**Exercise prompt**. Scan the data below and copy each line where "acid" occurs.

**Dataset excerpts**.
One subsystem of AGORA2 Clostridium sporogenes ATCC 15579, a genome-scale metabolic model of Clostridium sporogenes ATCC 15579, version 2.01: 15 reactions and 13 genes.

1. acyl-CoA dehydrogenase (Isobutiryl-CoA), EC 1.3.8.1
   2 isobutyryl-CoA(4-) + O2 => 2 2-Methylprop-2-enoyl-CoA + 2 Water  (cytosol)
   Genes: 6666666.58973.peg.291 or 6666666.58973.peg.2687 or 6666666.58973.peg.2084 or 6666666.58973.peg.377

2. dihydroxy-acid dehydratase (2,3-dihydroxy-3-methylbutanoate), EC 4.2.1.9
   (R)-2,3-Dihydroxy-3-methylbutanoate => 3-methyl-2-oxobutanoate + Water  (cytosol)
   Genes: 471871.7.2619.peg

3. Valine Transaminase, EC 2.6.1.42, 2.6.1.6
   2-Oxoglutarate + L-valine <=> 3-methyl-2-oxobutanoate + L-glutamate  (cytosol)
   Genes: 471871.7.3539_18.peg

4. Isoleucine Transaminase, EC 2.6.1.42
   2-Oxoglutarate + L-isoleucine <=> 3-methyl-2-oxopentanoate + L-glutamate  (cytosol)
   Genes: 471871.7.3539_18.peg

5. 2-oxoisovalerate dehydrogenase (acylating; 3-methyl-2-oxopentanoate), EC 1.2.1.25
   3-methyl-2-oxopentanoate + Coenzyme A + Nicotinamide adenine dinucleotide => 2-methylbutanoyl-CoA(4-) + Carbon dioxide + Nicotinamide adenine dinucleotide - reduced  (cytosol)

6. (S)-2-methylbutanoyl-CoA:oxygen 2,3-oxidoreductase, EC 1.3.8.1
   2 2-methylbutanoyl-CoA(4-) + O2 => 2 2-methylcrotonoyl-CoA(4-) + 2 Water  (cytosol)
   Genes: 6666666.58973.peg.291 or 6666666.58973.peg.2687 or 6666666.58973.peg.2084 or 6666666.58973.peg.377

7. Leucine Transaminase, EC 2.6.1.42, 2.6.1.6, 2.6.1.67
   2-Oxoglutarate + L-leucine <=> 4-methyl-2-oxopentanoate + L-glutamate  (cytosol)
   Genes: 471871.7.3539_18.peg

8. 2-oxoisovalerate dehydrogenase (acylating; 4-methyl-2-oxopentaoate), EC 1.2.1.25
   4-methyl-2-oxopentanoate + Coenzyme A + Nicotinamide adenine dinucleotide <=> Carbon dioxide + Isovaleryl-CoA + Nicotinamide adenine dinucleotide - reduced  (cytosol)

9. (R)-2-Hydroxyisocaproate oxidoreductase
   4-methyl-2-oxopentanoate + proton + Nicotinamide adenine dinucleotide - reduced <=> Nicotinamide adenine dinucleotide + (R)-2-Hydroxyisocaproate  (cytosol)
   Genes: 471871.7.289.peg

10. Isocaproyl-CoA:(R)-2-Hydroxyisocaproate CoA-transferase
   Isocaproyl-CoA + (R)-2-Hydroxyisocaproate <=> Isocaproate + (R)-2-Hydroxyisocaproyl-CoA  (cytosol)
   Genes: 471871.7.1386.peg

11. Hydroxyisocaproyl-CoA dehydratase
   (R)-2-Hydroxyisocaproyl-CoA => Water + Isocaprenoyl-CoA  (cytosol)
   Genes: 471871.7.1387.peg or 471871.7.1388.peg

12. Isocaprenoyl-CoA oxidoreductase, electron bifurcating
   Oxidized ferredoxin + 2 proton + Isocaprenoyl-CoA + 2 Nicotinamide adenine dinucleotide - reduced <=> Reduced ferredoxin + Isocaproyl-CoA + 2 Nicotinamide adenine dinucleotide  (cytosol)
   Genes: 471871.7.1389.peg or 471871.7.1390.peg or 471871.7.1391.peg

13. Dihydroxy-acid dehydratase (2,3-dihydroxy-3-methylpentanoate), EC 4.2.1.9
   (R)-2,3-Dihydroxy-3-methylpentanoate => 3-methyl-2-oxopentanoate + Water  (cytosol)
   Genes: 471871.7.2619.peg

14. Leucine oxidation by gut bacteria
   2 Water + 3 L-leucine => Carbon dioxide + 2 Isocaproate + Isovalerate, 3-Methylbutanoate + 3 Ammonium  (cytosol)

15. Valine oxidation by gut bacteria
   4 Water + 5 L-valine => Carbon dioxide + proton + 6 Isobutyrate, 2-Methylpropanoate + 5 Ammonium  (cytosol)

Genes: 6666666.58973.peg.291, 6666666.58973.peg.2687, 6666666.58973.peg.2084, 6666666.58973.peg.377, 471871.7.2619.peg, 471871.7.1387.peg, 471871.7.1388.peg, 471871.7.1386.peg, 471871.7.1389.peg, 471871.7.1390.peg, 471871.7.1391.peg, 471871.7.3539_18.peg, 471871.7.289.peg

Subsystem: Valine, leucine, and isoleucine metabolism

**Output of the task**.
2. dihydroxy-acid dehydratase (2,3-dihydroxy-3-methylbutanoate), EC 4.2.1.9
13. Dihydroxy-acid dehydratase (2,3-dihydroxy-3-methylpentanoate), EC 4.2.1.9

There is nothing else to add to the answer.